*** AVAILABLE DATA Section Begins ***
Organism: Leptospira congkakensis. Proteins placed by automatic annotation (unreviewed entries).

Sub-pathway: L-glutamate 5-semialdehyde from L-glutamate
Step 1 of 2: glutamate 5-kinase (EC 2.7.2.11). Genes: proB (EHQ69_10955, A0A4Z1A712)
  L-glutamate + ATP = L-glutamyl 5-phosphate + ADP [RHEA:14877]
Step 2 of 2: glutamate-5-semialdehyde dehydrogenase (EC 1.2.1.41). Genes: proA (EHQ69_10950, A0A4Z1ALT2)
  L-glutamate 5-semialdehyde + phosphate + NADP(+) = L-glutamyl 5-phosphate + NADPH + H(+) [RHEA:19541]

Sub-pathway: L-proline from L-glutamate 5-semialdehyde
Step 1 of 1: pyrroline-5-carboxylate reductase (EC 1.5.1.2). Genes: proC (EHQ69_13315, A0A4Z1AMY5)
  L-proline + NAD(+) = (S)-1-pyrroline-5-carboxylate + NADH + 2 H(+) [RHEA:14105]
  L-proline + NADP(+) = (S)-1-pyrroline-5-carboxylate + NADPH + 2 H(+) [RHEA:14109]

Pathway: L-proline biosynthesis (amino-acid biosynthesis) in Leptospira congkakensis.
L-proline biosynthesis in Zemynaea arenosa

Class: Amino-acid biosynthesis. Proteins placed by automatic annotation (unreviewed entries).

Sub-pathway: L-glutamate 5-semialdehyde from L-glutamate
Step 1 of 2: glutamate 5-kinase (EC 2.7.2.11). Genes: proB (E4L96_19340, A0A4Y9RWW6)
  L-glutamate + ATP = L-glutamyl 5-phosphate + ADP [RHEA:14877]
Step 2 of 2: glutamate-5-semialdehyde dehydrogenase (EC 1.2.1.41). Genes: proA (E4L96_21735, A0A4Y9RU49)
  L-glutamate 5-semialdehyde + phosphate + NADP(+) = L-glutamyl 5-phosphate + NADPH + H(+) [RHEA:19541]

Sub-pathway: L-proline from L-glutamate 5-semialdehyde
Step 1 of 1: pyrroline-5-carboxylate reductase (EC 1.5.1.2). Genes: proC (E4L96_23330, A0A4Y9RNY0)
  L-proline + NADP(+) = (S)-1-pyrroline-5-carboxylate + NADPH + 2 H(+) [RHEA:14109]
  L-proline + NAD(+) = (S)-1-pyrroline-5-carboxylate + NADH + 2 H(+) [RHEA:14105]
Pathway: Carbon fixation in photosynthetic organisms - Cynara cardunculus var. scolymus (artichoke)
KEGG pathway ccav00710
Organism: Cynara cardunculus var. scolymus (artichoke) (Eukaryotes > Plants > Eudicots > Daisy family)
Class: Metabolism > Energy metabolism

C4-dicarboxylic acid cycle, NAD - malic enzyme type (module M00171, complete in this genome)
1. Phosphoenolpyruvate => Oxaloacetate. Orthophosphate + Oxaloacetate <=> H2O + Phosphoenolpyruvate + CO2 (R00345, EC 4.1.1.31). Catalysed by phosphoenolpyruvate carboxylase: 112506520, 112500213, 112525386, 112516575, 112523572.
2. Oxaloacetate <=> L-Aspartate. L-Aspartate + 2-Oxoglutarate <=> Oxaloacetate + L-Glutamate (R00355, EC 2.6.1.1). Catalysed by aspartate aminotransferase, cytoplasmic: 112502946, 112516562; aspartate aminotransferase, mitochondrial: 112522799.
3. L-Aspartate <=> Oxaloacetate. Reaction R00355 (112502946, 112516562, 112522799), as in step 2 of module M00171.
4. Oxaloacetate => (S)-Malate. (S)-Malate + NAD+ <=> Oxaloacetate + NADH + H+ (R00342, EC 1.1.1.37). Catalysed by malate dehydrogenase: 112504187, 112522646, 112529199; malate dehydrogenase: 112500275, 112500161, 112512106, 112511289, 112516541.
5. (S)-Malate => Pyruvate. (S)-Malate + NAD+ <=> Pyruvate + CO2 + NADH + H+ (R00214, EC 1.1.1.39). Catalysed by malate dehydrogenase (decarboxylating): 112519078, 112529260, 112526692, 112526699.
6. Pyruvate <=> L-Alanine. L-Alanine + 2-Oxoglutarate <=> Pyruvate + L-Glutamate (R00258, EC 2.6.1.2). Catalysed by alanine transaminase: 112510118, 112516454; glutamate--glyoxylate aminotransferase: 112524428.
7. L-Alanine <=> Pyruvate. Reaction R00258 (112510118, 112516454, 112524428), as in step 6 of module M00171.
8. Pyruvate => Phosphoenolpyruvate. ATP + Pyruvate + Orthophosphate <=> AMP + Phosphoenolpyruvate + Diphosphate (R00206, EC 2.7.9.1). Catalysed by pyruvate, orthophosphate dikinase: 112529147.

C4-dicarboxylic acid cycle, NADP - malic enzyme type (module M00172, complete in this genome)
1. Phosphoenolpyruvate => Oxaloacetate. Reaction R00345 (112506520, 112500213, 112525386, 112516575, 112523572), as in step 1 of module M00171.
2. Oxaloacetate => (S)-Malate. (S)-Malate + NADP+ <=> Oxaloacetate + NADPH + H+ (R00343, EC 1.1.1.82). Catalysed by malate dehydrogenase (NADP+): 112524411.
3. (S)-Malate <=> Pyruvate + CO2. (S)-Malate + NADP+ <=> Pyruvate + CO2 + NADPH + H+ (R00216, EC 1.1.1.40). Catalysed by malate dehydrogenase (oxaloacetate-decarboxylating)(NADP+): 112510194, 112504197, 112506486, 112521694, 112511313.
4. Pyruvate => Phosphoenolpyruvate. Reaction R00206 (112529147), as in step 8 of module M00171.

Reductive pentose phosphate cycle (Calvin cycle) (module M00165, partly present)
1. CO2 + D-Ribulose 1,5-bisphosphate => 3-Phospho-D-glycerate. D-Ribulose 1,5-bisphosphate + CO2 + H2O <=> 2 3-Phospho-D-glycerate (R00024, EC 4.1.1.39). Catalysed by ribulose-bisphosphate carboxylase small chain: 112519030, 112512064, 112522647.
2. 3-Phospho-D-glycerate => 3-Phospho-D-glyceroyl phosphate. ATP + 3-Phospho-D-glycerate <=> ADP + 3-Phospho-D-glyceroyl phosphate (R01512, EC 2.7.2.3). Catalysed by phosphoglycerate kinase: 112507637, 112500366, 112500367, 112521272, 112514348.
3. 3-Phospho-D-glyceroyl phosphate => D-Glyceraldehyde 3-phosphate. D-Glyceraldehyde 3-phosphate + Orthophosphate + NAD+ <=> 3-Phospho-D-glyceroyl phosphate + NADH + H+ (R01061, EC 1.2.1.12). Catalysed by glyceraldehyde 3-phosphate dehydrogenase (phosphorylating): 112506683, 112508820, 112505728, 112528396, 112523176, 112515994, 112513380, 112524683. Alternatively: D-Glyceraldehyde 3-phosphate + Orthophosphate + NADP+ <=> 3-Phospho-D-glyceroyl phosphate + NADPH + H+ (R01063, EC 1.2.1.13). Catalysed by glyceraldehyde-3-phosphate dehydrogenase (NADP+) (phosphorylating): 112509283, 112522570.
4. D-Glyceraldehyde 3-phosphate <=> Glycerone phosphate (R01015, EC 5.3.1.1). Catalysed by triosephosphate isomerase (TIM): LOC112525152 (112525152), LOC112525180 (112525180), LOC112517074 (112517074), LOC112524529 (112524529).
5. D-Glyceraldehyde 3-phosphate + Glycerone phosphate => D-Fructose 1,6-bisphosphate. D-Fructose 1,6-bisphosphate <=> Glycerone phosphate + D-Glyceraldehyde 3-phosphate (R01068, EC 4.1.2.13). Catalysed by fructose-bisphosphate aldolase, class I: 112510181, 112506498, 112518986, 112523920, 112522420, 112512363.
6. D-Fructose 1,6-bisphosphate => D-Fructose 6-phosphate. D-Fructose 1,6-bisphosphate + H2O <=> D-Fructose 6-phosphate + Orthophosphate (R00762, EC 3.1.3.11). Catalysed by fructose-1,6-bisphosphatase I: 112506723, 112513109, 112525628, 112514296.
7. D-Fructose 6-phosphate + D-Glyceraldehyde 3-phosphate <=> D-Erythrose 4-phosphate + D-Xylulose 5-phosphate (R01067, EC 2.2.1.1). Catalysed by transketolase: 112526545, 112529722.
8. D-Erythrose 4-phosphate + Glycerone phosphate => Sedoheptulose 1,7-bisphosphate. Sedoheptulose 1,7-bisphosphate <=> Glycerone phosphate + D-Erythrose 4-phosphate (R01829, EC 4.1.2.13). Catalysed by fructose-bisphosphate aldolase, class I: 112510181, 112506498, 112518986, 112523920, 112522420, 112512363.
9. From the product of step 7: D-Erythrose 4-phosphate + D-Fructose 6-phosphate => Sedoheptulose 7-phosphate + D-Glyceraldehyde 3-phosphate. Sedoheptulose 7-phosphate + D-Glyceraldehyde 3-phosphate <=> D-Erythrose 4-phosphate + D-Fructose 6-phosphate (R08575, EC 2.2.1.2). Catalysed by transaldolase: 112529420, 112527304.
10. From the product of step 8: Sedoheptulose 1,7-bisphosphate => Sedoheptulose 7-phosphate. Sedoheptulose 1,7-bisphosphate + H2O <=> Sedoheptulose 7-phosphate + Orthophosphate (R01845, EC 3.1.3.37). Catalysed by sedoheptulose-bisphosphatase: 112516470.
11. Sedoheptulose 7-phosphate + D-Glyceraldehyde 3-phosphate <=> D-Ribose 5-phosphate + D-Xylulose 5-phosphate (R01641, EC 2.2.1.1). Catalysed by transketolase: 112526545, 112529722.
12. D-Ribose 5-phosphate <=> D-Ribulose 5-phosphate (R01056, EC 5.3.1.6). Catalysed by ribose 5-phosphate isomerase A: 112501696, 112505105, 112520100, 112527548, 112525499.
13. From the product of step 11: D-Xylulose 5-phosphate => D-Ribulose 5-phosphate. D-Ribulose 5-phosphate <=> D-Xylulose 5-phosphate (R01529, EC 5.1.3.1). Catalysed by ribulose-phosphate 3-epimerase: 112513841, 112515290, 112511092.
14. D-Ribulose 5-phosphate => D-Ribulose 1,5-bisphosphate. ATP + D-Ribulose 5-phosphate <=> ADP + D-Ribulose 1,5-bisphosphate (R01523, EC 2.7.1.19). Catalysed by phosphoribulokinase: LOC112521520 (112521520).

Further reactions
  Oxaloacetate => Phosphoenolpyruvate. ATP + Oxaloacetate <=> ADP + Phosphoenolpyruvate + CO2 (R00341, EC 4.1.1.49). Catalysed by phosphoenolpyruvate carboxykinase (ATP): 112513635, 112514407.

Compounds on the map
H2O; CO2; Pyruvate; Oxaloacetate; L-Alanine; L-Aspartate; Phosphoenolpyruvate; D-Fructose 6-phosphate; Glycerone phosphate; D-Ribose 5-phosphate; D-Glyceraldehyde 3-phosphate; (S)-Malate; 3-Phospho-D-glycerate; D-Ribulose 5-phosphate; D-Xylulose 5-phosphate; 3-Phospho-D-glyceroyl phosphate; D-Erythrose 4-phosphate; D-Fructose 1,6-bisphosphate; Sedoheptulose 1,7-bisphosphate; D-Ribulose 1,5-bisphosphate; Sedoheptulose 7-phosphate

Modules complete in this genome
  C4-dicarboxylic acid cycle, phosphoenolpyruvate carboxykinase type (M00170)
  C4-dicarboxylic acid cycle, NAD - malic enzyme type (M00171)
  C4-dicarboxylic acid cycle, NADP - malic enzyme type (M00172)
  CAM (Crassulacean acid metabolism), dark (M00168)
  CAM (Crassulacean acid metabolism), light (M00169)

Related pathways
  Glycolysis / Gluconeogenesis; Phenylalanine, tyrosine and tryptophan biosynthesis; Glyoxylate and dicarboxylate metabolism
## Fatty acid biosynthesis, initiation (module M00082, complete in this genome)
Step 1: Acetyl-CoA <=> Malonyl-CoA. ATP + Acetyl-CoA + HCO3- <=> ADP + Orthophosphate + Malonyl-CoA (R00742, EC 6.4.1.2). Catalysed by acetyl-CoA carboxylase, biotin carboxylase subunit: accC (BG454_09040); acetyl-CoA carboxylase carboxyl transferase subunit alpha: BG454_15600; acetyl-CoA carboxylase carboxyl transferase subunit beta: BG454_17445; acetyl-CoA carboxylase biotin carboxyl carrier protein: accB (BG454_09045).
Step 2: Malonyl-CoA => Malonyl-[acyl-carrier protein]. Malonyl-CoA + Acyl-carrier protein <=> CoA + Malonyl-[acyl-carrier protein] (R01626, EC 2.3.1.39). Catalysed by [acyl-carrier-protein] S-malonyltransferase: fabD (BG454_12945).
Step 3: From the substrate of step 1: Acetyl-CoA => Acetyl-[acyl-carrier protein]. Reaction R01624. No gene of this genome is placed on this step.
Step 4: Acetyl-[acyl-carrier protein] + Malonyl-[acyl-carrier protein] => Acetoacetyl-[acp]. Reaction R04355 (BG454_08935, fabF), as in step 1 of module M00083.
* Alternative to steps 3-4: Acetyl-CoA + Malonyl-[acyl-carrier protein] => Acetoacetyl-[acp]. Acetyl-CoA + Malonyl-[acyl-carrier protein] <=> Acetoacetyl-[acp] + CoA + CO2 (R10707, EC 2.3.1.180). Catalysed by 3-oxoacyl-[acyl-carrier-protein] synthase III: BG454_12690.

## Further reactions
* Hexadecanoic acid => Palmitoyl-CoA. ATP + Hexadecanoic acid + CoA <=> AMP + Palmitoyl-CoA + Diphosphate (R01280, EC 6.2.1.3). Catalysed by long-chain-fatty-acid---CoA ligase: BG454_05105, BG454_10585.
* Acyl-[acyl-carrier protein] + Malonyl-[acyl-carrier protein] => 3-Oxoacyl-[acyl-carrier protein]. Acyl-[acyl-carrier protein] + Malonyl-[acyl-carrier protein] <=> 3-Oxoacyl-[acyl-carrier protein] + CO2 + Acyl-carrier protein (R02768, EC 2.3.1.179, 2.3.1.41). Catalysed by 3-oxoacyl-[acyl-carrier-protein] synthase I: BG454_08935; 3-oxoacyl-[acyl-carrier-protein] synthase II: fabF.
* 3-Oxoacyl-[acyl-carrier protein] <=> (3R)-3-Hydroxyacyl-[acyl-carrier protein]. (3R)-3-Hydroxyacyl-[acyl-carrier protein] + NADP+ <=> 3-Oxoacyl-[acyl-carrier protein] + NADPH + H+ (R02767, EC 1.1.1.100). Catalysed by 3-oxoacyl-[acyl-carrier protein] reductase: BG454_12620, fabG.
* (3R)-3-Hydroxyacyl-[acyl-carrier protein] <=> trans-2,3-Dehydroacyl-[acyl-carrier protein]. (3R)-3-Hydroxyacyl-[acyl-carrier protein] <=> trans-2,3-Dehydroacyl-[acyl-carrier protein] + H2O (R10208, EC 4.2.1.59). Catalysed by 3-hydroxyacyl-[acyl-carrier protein] dehydratase / trans-2-decenoyl-[acyl-carrier protein] isomerase: BG454_14430; 3-hydroxyacyl-[acyl-carrier-protein] dehydratase: fabZ.
* trans-2,3-Dehydroacyl-[acyl-carrier protein] <=> Acyl-[acyl-carrier protein]. Acyl-[acyl-carrier protein] + NAD+ <=> trans-2,3-Dehydroacyl-[acyl-carrier protein] + NADH + H+ (R01403, EC 1.3.1.9). Catalysed by enoyl-[acyl-carrier protein] reductase I: BG454_12515, BG454_08930.
* trans-2,3-Dehydroacyl-[acyl-carrier protein] <=> Acyl-[acyl-carrier protein]. Acyl-[acyl-carrier protein] + NADP+ <=> trans-2,3-Dehydroacyl-[acyl-carrier protein] + NADPH + H+ (R01404, EC 1.3.1.10). Catalysed by enoyl-[acyl-carrier protein] reductase I: BG454_12515, BG454_08930.
* Hexadecanoyl-[acp] + Malonyl-[acyl-carrier protein] => 3-Oxostearoyl-[acp]. Hexadecanoyl-[acp] + Malonyl-[acyl-carrier protein] <=> 3-Oxostearoyl-[acp] + Acyl-carrier protein + CO2 (R07762, EC 2.3.1.179, 2.3.1.41). Catalysed by 3-oxoacyl-[acyl-carrier-protein] synthase I: BG454_08935; 3-oxoacyl-[acyl-carrier-protein] synthase II: fabF.
* 3-Oxostearoyl-[acp] <=> (3R)-3-Hydroxyoctadecanoyl-[acyl-carrier protein]. 3-Oxostearoyl-[acp] + NADPH + H+ <=> (3R)-3-Hydroxyoctadecanoyl-[acyl-carrier protein] + NADP+ (R07763, EC 1.1.1.100). Catalysed by 3-oxoacyl-[acyl-carrier protein] reductase: BG454_12620, fabG.
* (3R)-3-Hydroxyoctadecanoyl-[acyl-carrier protein] <=> (2E)-Octadecenoyl-[acp]. (3R)-3-Hydroxyoctadecanoyl-[acyl-carrier protein] <=> (2E)-Octadecenoyl-[acp] + H2O (R07764, EC 2.3.1.-, 4.2.1.-). Catalysed by 3-hydroxyacyl-[acyl-carrier-protein] dehydratase: fabZ.
* (2E)-Octadecenoyl-[acp] <=> Octadecanoyl-[acyl-carrier protein]. (2E)-Octadecenoyl-[acp] + NADH + H+ <=> Octadecanoyl-[acyl-carrier protein] + NAD+ (R07765, EC 1.3.1.9). Catalysed by enoyl-[acyl-carrier protein] reductase I: BG454_12515, BG454_08930.
* trans-Dec-2-enoyl-[acp] <=> cis-Dec-3-enoyl-[acp] (R07639, EC 5.3.3.14). Catalysed by 3-hydroxyacyl-[acyl-carrier protein] dehydratase / trans-2-decenoyl-[acyl-carrier protein] isomerase: BG454_14430.
* Long-chain fatty acid => Long-chain acyl-CoA. ATP + Long-chain fatty acid + CoA <=> AMP + Diphosphate + Long-chain acyl-CoA (R00390, EC 6.2.1.3). Catalysed by long-chain-fatty-acid---CoA ligase: BG454_05105, BG454_10585.
One subsystem of AGORA2 Lachnospiraceae nov ERR2230144, a genome-scale metabolic model of Lachnospiraceae nov ERR2230144, version 2.01: 133 reactions and 15 genes.
Reactions are grouped by the subsystem they have in other AGORA2 strains.

1. 14-methyl-hexa-decanoyl-ACP[acyl-carrier-protein] transferase, EC 2.3.1.180
   14-methyl-hexa-decanoyl-ACP + CoA <=> acyl carrier protein + fa12coa,Anteiso-C17:0 CoA Anteisoheptadecanoyl-CoA  (cytoplasm)
   Genes: ERR2230144.contigs.RAST.CDS.1782

2. 2-methylbutanoyl-CoA[acyl-carrier-protein] transferase, EC 2.3.1.180
   2-methylbutanoyl-CoA(4-) + acyl carrier protein <=> 2-methylbutanoyl-ACP,2-methylbutyryl-ACP + CoA  (cytoplasm)
   Genes: ERR2230144.contigs.RAST.CDS.1782

3. 12-methyl-tetra-decanoyl-ACP[acyl-carrier-protein] transferase, EC 2.3.1.180
   12-methyl-tetra-decanoyl-ACP + CoA <=> acyl carrier protein + fa4coa,Anteiso-C15:0 CoA Anteisopentadecanoyl-CoA  (cytoplasm)
   Genes: ERR2230144.contigs.RAST.CDS.1782

4. 2-methylpropionyl-CoA[acyl-carrier-protein] transferase, EC 2.3.1.180
   acyl carrier protein + isobutyryl-CoA(4-) <=> 2-methylpropionyl-ACP,isobutyryl-ACP + CoA  (cytoplasm)
   Genes: ERR2230144.contigs.RAST.CDS.1782

5. 14-methyl-pentadecanoyl-ACP[acyl-carrier-protein] transferase, EC 2.3.1.180
   14-methyl-pentadecanoyl-ACP + CoA <=> acyl carrier protein + fa6coa,Iso-C16:0 CoA Isohexadecanoyl-CoA  (cytoplasm)
   Genes: ERR2230144.contigs.RAST.CDS.1782

6. 15-methyl-hexa-decanoyl-ACP[acyl-carrier-protein] transferase, EC 2.3.1.180
   15-methyl-hexa-decanoyl-ACP + CoA <=> acyl carrier protein + fa11coa, Iso-C17:0 CoA Isoheptadecanoyl-CoA  (cytoplasm)
   Genes: ERR2230144.contigs.RAST.CDS.1782

7. 13-methyl-tetra-decanoyl-ACP[acyl-carrier-protein] transferase, EC 2.3.1.180
   13-methyl-tetra-decanoyl-ACP + CoA <=> acyl carrier protein + fa3coa,Iso-C15:0 CoA Isopentadecanoyl-CoA  (cytoplasm)
   Genes: ERR2230144.contigs.RAST.CDS.1782

8. 12-methyl-tridecanoyl-ACP[acyl-carrier-protein] transferase, EC 2.3.1.180
   12-methyl-tridecanoyl-ACP + CoA <=> acyl carrier protein + fa1coa,Iso-C14:0 CoA Isotetradecanoyl-CoA  (cytoplasm)
   Genes: ERR2230144.contigs.RAST.CDS.1782

9. 3-methylbutanoyl-CoA[acyl-carrier-protein] transferase, EC 2.3.1.180
   acyl carrier protein + Isovaleryl-CoA <=> 3-methylbutanoyl-ACP,isovaleryl-ACP + CoA  (cytoplasm)
   Genes: ERR2230144.contigs.RAST.CDS.1782

10. hexadecanoyl-ACP[acyl-carrier-protein] transferase, EC 2.3.1.180
   CoA + Palmitoyl-ACP (n-C16:0ACP) <=> acyl carrier protein + Palmitoyl-CoA (n-C16:0CoA)  (cytoplasm)
   Genes: ERR2230144.contigs.RAST.CDS.1782

11. stearyl-ACP[acyl-carrier-protein] transferase, EC 2.3.1.180
   CoA + Octadecanoyl-ACP (n-C18:0ACP) <=> acyl carrier protein + Stearoyl-CoA (n-C18:0CoA)  (cytoplasm)
   Genes: ERR2230144.contigs.RAST.CDS.1782

12. tetradecanoyl-ACP[acyl-carrier-protein] transferase, EC 2.3.1.180
   CoA + Myristoyl-ACP (n-C14:0ACP) <=> acyl carrier protein + Tetradecanoyl-CoA (n-C14:0CoA)  (cytoplasm)
   Genes: ERR2230144.contigs.RAST.CDS.1782

13. myristoyl-1-acylglycerol-3-phosphate O-acyltransferase, EC 2.3.1.51
   1-tetradecanoyl-sn-glycerol 3-phosphate + Tetradecanoyl-CoA (n-C14:0CoA) => CoA + 1,2-ditetradecanoyl-sn-glycerol 3-phosphate  (cytoplasm)
   Genes: ERR2230144.contigs.RAST.CDS.842

14. CDP-diacylglycerol synthetase (n-C14:0), EC 2.7.7.41
   CTP + H+ + 1,2-ditetradecanoyl-sn-glycerol 3-phosphate => CDP-1,2-ditetradecanoylglycerol + Diphosphate  (cytoplasm)
   Genes: ERR2230144.contigs.RAST.CDS.2875

15. Phosphatidylglycerol synthase (n-C14:0), EC 2.7.8.5
   CDP-1,2-ditetradecanoylglycerol + Glycerol 3-phosphate => CMP + H+ + Phosphatidylglycerophosphate (ditetradecanoyl, n-C14:0)  (cytoplasm)
   Genes: ERR2230144.contigs.RAST.CDS.2314

16. stearoyl-1-acylglycerol-3-phosphate O-acyltransferase, EC 2.3.1.51
   1-octadecanoyl-sn-glycerol 3-phosphate + Stearoyl-CoA (n-C18:0CoA) => CoA + 1,2-dioctadecanoyl-sn-glycerol 3-phosphate  (cytoplasm)
   Genes: ERR2230144.contigs.RAST.CDS.842

17. CDP-diacylglycerol synthetase (n-C18:0), EC 2.7.7.41
   CTP + H+ + 1,2-dioctadecanoyl-sn-glycerol 3-phosphate => CDP-1,2-dioctadecanoylglycerol + Diphosphate  (cytoplasm)
   Genes: ERR2230144.contigs.RAST.CDS.2875

18. Phosphatidylglycerol synthase (n-C18:0), EC 2.7.8.5
   CDP-1,2-dioctadecanoylglycerol + Glycerol 3-phosphate => CMP + H+ + Phosphatidylglycerophosphate (dioctadecanoyl, n-C18:0)  (cytoplasm)
   Genes: ERR2230144.contigs.RAST.CDS.2314

19. phosphatidylglycerol phosphate phosphatase (n-C18:0), EC 3.1.3.27
   H2O + Phosphatidylglycerophosphate (dioctadecanoyl, n-C18:0) => Phosphatidylglycerol (dioctadecanoyl, n-C18:0) + phosphate  (cytoplasm)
*** AVAILABLE DATA Section Ends ***
WHAT YOU SHOULD DO:
Lines above that contain the string "carboxykinase" make up the answer.

SOLUTION TO THE EXERCISE:
  Oxaloacetate => Phosphoenolpyruvate. ATP + Oxaloacetate <=> ADP + Phosphoenolpyruvate + CO2 (R00341, EC 4.1.1.49). Catalysed by phosphoenolpyruvate carboxykinase (ATP): 112513635, 112514407.
  C4-dicarboxylic acid cycle, phosphoenolpyruvate carboxykinase type (M00170)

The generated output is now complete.